Tim Kasher - Adult Film
Kasher’s never been one to settle on one type of sound, and this record is just as eclectic as one would expect from him. “American Lit,” the opener, is a creepy, nearly spoken word track; single “Where’s Your Heart Lie” is a stark, piano-heavy track, almost in the vein of Thursday’s “Empty Glass,” but not as bare; “Lay Down Your Weapons” is an ambient song that shows off Kasher’s passionate vocals; “A Raincloud is a Raincloud” has the catchiest chorus on the album and a bouncy horn section. The latter is a definite highlight, sounding the most similar to a Good Life song, at least until the electronics come in during the chorus. “Truly Freaking Out” is also pretty heavy on those electronic elements and, coming from someone who ordinarily doesn’t like electronics, they sound perfectly organic in this song, as well as all the others.

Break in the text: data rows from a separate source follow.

De Novo Triacylglycerol Biosynthesis TG(14:1(9Z)/20:3(5Z,8Z,11Z)/18:3(6Z,9Z,12Z)) (SMP0020888, PW021763)

Organism: Homo sapiens
Category: Metabolite Pathway / Metabolic

Description:
A triglyceride (TG, triacylglycerol, TAG, or triacylglyceride) is an ester derived from glycerol and three fatty acids. Triglycerides are the main constituents of body fat in humans and other animals, as well as vegetable fat. They are also present in the blood to enable the bidirectional transference of adipose fat and blood glucose from the liver, and are a major component of human skin oils. (Wikipedia) De novo biosynthesis of triglycerides is also known as the phosphatidic acid pathway, and it is mainly associated with the liver and adipose tissue. All membrane-localized enzymes are coloured dark green in the image. First, dihydroxyacetone phosphate (or glycerone phosphate) from glycolysis is used by the cytosolic enzyme glycerol-3-phosphate dehydrogenase [NAD(+)] to synthesize sn-glycerol 3-phosphate. Second, the mitochondrial outer membrane enzyme glycerol-3-phosphate acyltransferase esterifies an acyl-group to the sn-1 position of sn-glycerol 3-phosphate to form 1-acyl-sn-glycerol 3-phosphate (lysophosphatidic acid or LPA). The next three steps are localized to the endoplasmic reticulum membrane. The enzyme 1-acyl-sn-glycerol-3-phosphate acyltransferase converts LPA into phosphatidic acid (1,2-diacyl-sn-glycerol 3-phosphate) by esterifying an acyl-group to the sn-2 position of the glycerol backbone. Next, magnesium-dependent phosphatidate phosphatase catalyzes the conversion of phosphatidic acid into diacylglycerol. Last, the enzyme diacylglycerol O-acyltransferase synthesizes triacylglycerol from diacylglycerol and a fatty acyl-CoA.

Steps:
1. NADH + Dihydroxyacetone phosphate + Hydrogen Ion => NAD + Glycerol 3-phosphate; catalyst: Glycerol-3-phosphate dehydrogenase [NAD(+)], cytoplasmic (GPD1)
2. Myristoleoyl-CoA + Glycerol 3-phosphate => Coenzyme A + LPA(14:1(9Z)/0:0); catalyst: Glycerol-3-phosphate acyltransferase 1, mitochondrial (GPAM)
3. Meadoyl-CoA + LPA(14:1(9Z)/0:0) => Coenzyme A + PA(14:1(9Z)/20:3(5Z,8Z,11Z)); catalyst: 1-acyl-sn-glycerol-3-phosphate acyltransferase alpha (AGPAT1)
4. Water + PA(14:1(9Z)/20:3(5Z,8Z,11Z)) => DG(14:1(9Z)/20:3(5Z,8Z,11Z)/0:0) + Phosphate; catalyst: Phosphatidate phosphatase LPIN1 (LPIN1)
5. DG(14:1(9Z)/20:3(5Z,8Z,11Z)/0:0) + gamma-Linolenoyl-CoA => Coenzyme A + TG(14:1(9Z)/20:3(5Z,8Z,11Z)/18:3(6Z,9Z,12Z)); catalyst: Diacylglycerol O-acyltransferase 1 (DGAT1)

Linked pathways:
Glycolysis via Dihydroxyacetone phosphate

Proteins:
Glycerol-3-phosphate acyltransferase 1, mitochondrial (GPAM, Q9HCL2); Glycerol-3-phosphate dehydrogenase [NAD(+)], cytoplasmic (GPD1, P21695); 1-acyl-sn-glycerol-3-phosphate acyltransferase alpha (AGPAT1, Q99943); Diacylglycerol O-acyltransferase 1 (DGAT1, O75907); Phosphatidate phosphatase LPIN1 (LPIN1, Q14693)

Metabolites:
Coenzyme A; DG(14:1(9Z)/20:3(5Z,8Z,11Z)/0:0); Dihydroxyacetone phosphate; Glycerol 3-phosphate; Hydrogen Ion; LPA(14:1(9Z)/0:0); Meadoyl-CoA; Myristoleoyl-CoA; NAD; NADH; PA(14:1(9Z)/20:3(5Z,8Z,11Z)); Phosphate; TG(14:1(9Z)/20:3(5Z,8Z,11Z)/18:3(6Z,9Z,12Z)); Water; gamma-Linolenoyl-CoA

References:
PMID 18238778, PMID 21873652, PMID 16214399, PMID 8944226, PMID 24549054, PMID 7772607, PMID 14702039, PMID 17974005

This song is probably the most similar musically to Cursive, and a standout - although that doesn’t mean much on a record like Adult Film. The haunting “You Scare Me to Death” is aptly named, featuring noises that sound straight out of an alien movie and echoey vocals. The song is a good one for the Halloween season, and is sure to be on repeat. “Where’s Your Heart Lie” is one of the quietest songs, and a definite grower. Kasher sounds particularly defeated here, amplified by the no-so subtle female harmonies and reverb behind him. In direct contrast is “A Looping Distress Signal,” a cacophonous track that features Kasher as yelly as he gets on this record as he drops a familiar line about shooting racehorses.
Predictably, another great part of the record is Kasher’s lyrics, as sarcastic - but honest - as always. [i]“We are great/ Americans/ our novels need/ to be written,” he croons in the chorus of “American Lit.” Closer “A Lullaby, sort of,” finds him singing again of dissipating family: “My father lost his father to a cancer/…now no one talks about him anymore/ I wonder if he’d have lived/ if they’d have settled their differences/…or bear these grudges to our deaths?” before he concedes that “The world’s a scary place/ it’s best not to know what’s under the bed/ behind the closet door.” The way he delivers these lines is worthy of praise as well, going from apathetic (“Where’s Your Heart Lie”), to sardonic (“American Lit”), to creepy (“You Scare Me to Death”). And then “A Lullaby, sort of” displays almost country-like vocals, a surprising but pleasant change from the renowned emo legend.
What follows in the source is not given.